• **Exercise details**: Please repeat, from the entries that follow, the lines from the one containing "- BCKDK (branched" through the one containing "- MRPS16 (mitochondrial" exactly, adding nothing.

### Input data ###

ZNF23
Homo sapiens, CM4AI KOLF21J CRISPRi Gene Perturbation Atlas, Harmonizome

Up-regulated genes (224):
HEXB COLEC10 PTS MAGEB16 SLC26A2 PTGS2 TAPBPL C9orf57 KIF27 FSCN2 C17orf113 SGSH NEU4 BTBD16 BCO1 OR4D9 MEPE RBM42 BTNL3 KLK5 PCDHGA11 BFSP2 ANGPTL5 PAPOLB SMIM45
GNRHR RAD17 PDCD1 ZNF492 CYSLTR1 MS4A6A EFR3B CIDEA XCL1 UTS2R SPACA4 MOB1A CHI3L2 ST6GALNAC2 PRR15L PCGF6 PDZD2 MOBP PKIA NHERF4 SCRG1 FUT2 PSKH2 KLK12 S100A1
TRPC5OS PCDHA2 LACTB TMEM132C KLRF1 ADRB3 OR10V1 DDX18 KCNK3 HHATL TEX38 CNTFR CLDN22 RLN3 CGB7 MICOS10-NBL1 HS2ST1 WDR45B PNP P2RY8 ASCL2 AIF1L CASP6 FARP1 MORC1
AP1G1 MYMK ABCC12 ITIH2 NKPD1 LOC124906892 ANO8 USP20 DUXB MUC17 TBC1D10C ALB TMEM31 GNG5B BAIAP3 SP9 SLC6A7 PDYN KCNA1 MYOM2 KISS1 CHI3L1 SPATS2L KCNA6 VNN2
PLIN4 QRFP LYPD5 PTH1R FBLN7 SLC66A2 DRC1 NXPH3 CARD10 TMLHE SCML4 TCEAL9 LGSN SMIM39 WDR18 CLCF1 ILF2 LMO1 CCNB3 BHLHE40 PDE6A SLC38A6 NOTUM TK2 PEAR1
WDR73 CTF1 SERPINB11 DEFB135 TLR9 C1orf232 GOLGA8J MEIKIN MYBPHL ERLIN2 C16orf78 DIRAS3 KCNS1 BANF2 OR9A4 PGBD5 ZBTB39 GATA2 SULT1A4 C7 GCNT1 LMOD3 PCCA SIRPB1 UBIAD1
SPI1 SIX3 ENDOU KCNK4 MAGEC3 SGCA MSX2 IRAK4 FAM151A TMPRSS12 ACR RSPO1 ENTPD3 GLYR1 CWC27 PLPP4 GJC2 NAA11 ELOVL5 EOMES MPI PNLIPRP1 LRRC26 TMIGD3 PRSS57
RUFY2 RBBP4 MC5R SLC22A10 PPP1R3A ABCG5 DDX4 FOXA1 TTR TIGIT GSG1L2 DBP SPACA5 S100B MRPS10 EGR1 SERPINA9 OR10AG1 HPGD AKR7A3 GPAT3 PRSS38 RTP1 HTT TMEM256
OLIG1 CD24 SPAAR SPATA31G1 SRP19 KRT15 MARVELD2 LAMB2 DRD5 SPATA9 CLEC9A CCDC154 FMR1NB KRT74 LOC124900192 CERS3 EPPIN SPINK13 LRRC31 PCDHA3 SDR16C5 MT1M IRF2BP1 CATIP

###
### Input data ###

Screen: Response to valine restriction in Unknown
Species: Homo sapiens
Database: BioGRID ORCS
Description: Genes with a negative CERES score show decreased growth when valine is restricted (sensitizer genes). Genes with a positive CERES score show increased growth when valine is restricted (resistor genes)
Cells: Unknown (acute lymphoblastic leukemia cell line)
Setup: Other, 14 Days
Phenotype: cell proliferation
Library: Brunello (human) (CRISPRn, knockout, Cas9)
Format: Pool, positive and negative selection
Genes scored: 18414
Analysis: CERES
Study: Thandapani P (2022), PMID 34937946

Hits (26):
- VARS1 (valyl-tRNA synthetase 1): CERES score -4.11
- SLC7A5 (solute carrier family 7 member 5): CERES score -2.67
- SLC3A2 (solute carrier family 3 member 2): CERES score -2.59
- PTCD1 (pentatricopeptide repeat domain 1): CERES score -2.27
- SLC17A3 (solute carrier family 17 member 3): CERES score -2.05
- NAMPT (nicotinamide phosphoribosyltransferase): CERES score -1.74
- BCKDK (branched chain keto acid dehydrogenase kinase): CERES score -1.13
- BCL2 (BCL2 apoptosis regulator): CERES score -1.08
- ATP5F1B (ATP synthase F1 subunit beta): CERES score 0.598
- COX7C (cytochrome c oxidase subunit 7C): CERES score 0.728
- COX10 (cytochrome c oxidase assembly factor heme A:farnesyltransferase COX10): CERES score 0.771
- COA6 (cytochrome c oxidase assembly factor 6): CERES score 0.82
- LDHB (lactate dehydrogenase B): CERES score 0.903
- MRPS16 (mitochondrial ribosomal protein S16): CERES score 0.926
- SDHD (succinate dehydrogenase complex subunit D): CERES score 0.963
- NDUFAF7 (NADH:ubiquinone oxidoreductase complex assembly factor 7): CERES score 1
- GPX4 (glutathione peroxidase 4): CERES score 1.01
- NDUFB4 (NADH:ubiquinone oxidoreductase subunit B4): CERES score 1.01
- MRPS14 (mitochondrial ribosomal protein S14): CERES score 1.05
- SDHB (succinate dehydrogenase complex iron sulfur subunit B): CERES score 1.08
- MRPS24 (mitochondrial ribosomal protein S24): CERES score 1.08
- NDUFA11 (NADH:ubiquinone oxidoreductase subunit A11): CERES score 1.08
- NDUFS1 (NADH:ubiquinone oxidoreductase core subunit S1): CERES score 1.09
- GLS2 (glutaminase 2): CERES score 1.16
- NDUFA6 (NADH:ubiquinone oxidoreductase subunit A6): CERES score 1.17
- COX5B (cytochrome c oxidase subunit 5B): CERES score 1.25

###

• **Solution to this problem**:
- BCKDK (branched chain keto acid dehydrogenase kinase): CERES score -1.13
- BCL2 (BCL2 apoptosis regulator): CERES score -1.08
- ATP5F1B (ATP synthase F1 subunit beta): CERES score 0.598
- COX7C (cytochrome c oxidase subunit 7C): CERES score 0.728
- COX10 (cytochrome c oxidase assembly factor heme A:farnesyltransferase COX10): CERES score 0.771
- COA6 (cytochrome c oxidase assembly factor 6): CERES score 0.82
- LDHB (lactate dehydrogenase B): CERES score 0.903
- MRPS16 (mitochondrial ribosomal protein S16): CERES score 0.926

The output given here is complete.